MinnPost photo by Andy Sturdevant
The planners who determined the route of the interstates in the 1950s and ’60s were probably not Catholic.

On the east side of 94, you’ll find two blocks of a Chestnut Street, which also seems right at home when you consider it originally ran alongside the still-extant and arboreal-themed Linden, Laurel and Hawthorne Avenues for a considerably longer distance. Also nearby was Willow (still there), Spruce (also still there, for a few blocks) and Maple (gone) in Loring Park. This sylvan cluster of roads is now, of course, separated by 394. It’s a neighborhood that connected North Minneapolis, downtown, Lowry Hill and Loring Park, four parts of the city that sometimes barely seem adjacent today. From this vantage point, you can appreciate how centrally located the Basilica must have seemed visually in the pre-Block Party era. (Not to mention the Minneapolis Farmers Market, near this site since the 1930s.) The Basilica still hovers above the banks of the interstates, although just barely peaking over the elevated ramps in places.
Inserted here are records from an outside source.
Organism: Rattus norvegicus
Source: Alliance of Genome Resources disease annotations
Evidence codes: IEA electronic annotation

Associated genes (4):
- Cacna1s (calcium voltage-gated channel subunit alpha1 S): implicated via orthology, IEA based on CACNA1S (Hsa)
- Cacng1 (calcium voltage-gated channel auxiliary subunit gamma 1): implicated via orthology, IEA based on CACNG1 (Hsa)
- Ryr1 (ryanodine receptor 1): implicated via orthology, IEA based on RYR1 (Hsa); IEA based on Ryr1 (Mmu), unc-68 (Cel)
- Ryr2 (ryanodine receptor 2): implicated via orthology, IEA based on unc-68 (Cel)

Further genes annotated to more specific terms (4):
- Chrng (cholinergic receptor nicotinic gamma subunit)
- Myh3 (myosin heavy chain 3)
- Stac3 (SH3 and cysteine rich domain 3)
- Tpm2 (tropomyosin 2)

Disease: malignant hyperthermia
A muscle tissue disease that is characterized by a drastic and uncontrolled increase in skeletal muscle oxidative metabolism, which overwhelms the body's capacity to supply oxygen, remove carbon dioxide, and regulate body temperature and that has material basis in heterozygous mutation in the ryanodine receptor gene (RYR1) on chromosome 19q13. Manifestations of malignant hyperthermia (MH) are precipitated by certain volatile anesthetics (i.e., halothane, isoflurane, sevoflurane, desflurane, enflurane), either alone or in conjunction with a depolarizing muscle relaxant (specifically, succinylcholine).
Identifier: DOID:8545
Synonyms: anesthesia hyperthermia; anesthesia related hyperthermia; anesthesia related hyperthermias; malignant hyperpyrexia; malignant hyperpyrexia due to anesthesia; malignant hyperpyrexias
Parent terms: is a autosomal dominant disease; is a muscle tissue disease; is a Postoperative Complications; is a Hyperthermia; is a Intraoperative Complications
Child terms with annotated genes: congenital myopathy 13 (1); contractures, pterygia, and spondylocarpotarsal fusion syndrome (3); King Denborough syndrome (1)
abnormal hematopoietic stem cell proliferation
Mus musculus, Mouse Genome Informatics, Mammalian Phenotype annotations of single-gene genotypes

anomaly in the ability of a hematopoietic stem cell population to undergo expansion by cell division

Identifier: MP:0011901
Synonyms: abnormal haematopoietic progenitor cell proliferation; abnormal haematopoietic stem cell proliferation; abnormal haemopoietic progenitor cell proliferation; abnormal hematopoietic progenitor cell proliferation; abnormal hemopoietic progenitor cell proliferation; abnormal HSC proliferation
Parent terms: is a abnormal cell proliferation; is a abnormal hematopoietic stem cell physiology
Child terms with annotated genes: increased hematopoietic stem cell proliferation (9); decreased hematopoietic stem cell proliferation (6)

Genes whose perturbation gives this phenotype (1):
- Rps12 (ribosomal protein S12): Rps12<em1.1Nbakr>/Rps12<+> PMID:37272618

Further genes annotated to more specific terms (15):
Ang, Babam1, Bloc1s2, Cdk19, Dkc1, Gt(ROSA)26Sor, Matn4, Mcm3, Ociad1, Per2, Phf19, Rpl27a, Spi1, Tifab, Trp53
Organism: Homo sapiens
Source: miEAA, NPInter precursor

microRNAs (2):
- hsa-mir-194-2
- hsa-mir-411

microRNA set: KIAA0355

A good clue that the engineers and planners who determined the route of the interstates in the 1950s and ’60s were probably not Catholic: 94 and 394 slice the Basilica’s parish cleanly in half.

Nearby there are a few other amusing clusters of street names. Lakeside Avenue, facing Lyndale and 94 south of the Olson Highway, did at one time run alongside a lake. Now, there are a few light industrial buildings dating to the 1960s. The best of these houses Accent Store Fixtures, a wonderland of retail shelving, mannequins, clothing racks and other such items, whose mundane DBA name belies the breadth of interesting and uncategorizable products found inside. Their website declares, convincingly so, that “our products are essential for … artists!” In this spirit, atop the front entrance is a heroic wire mannequin, her hand over heart like a muscular factory worker in a Soviet war memorial, lifting a white star over head. She’s a beacon of oddball local commerce for the drivers making their way westbound, a downstream cousin to I-94’s other great elevated mannequin, Mapco Minnie.

MinnPost photo by Andy Sturdevant
Accent Store Fixtures’ mannequin

If you get off the sidewalks on the two Lyndales where you can, this walk mostly takes place beneath the mighty pylons that hold the interstate up. Viewed from below on foot, they seem so much bigger, and the spaces beneath them so much vaster – up to three or four city blocks wide and many more long. The scale is mind-boggling. For all the noise above, from below, these feats of civil engineering and the parking lots beneath them seem quiet and cavernous enough to be a cathedral, a sort of weird, high modernist Atlantis.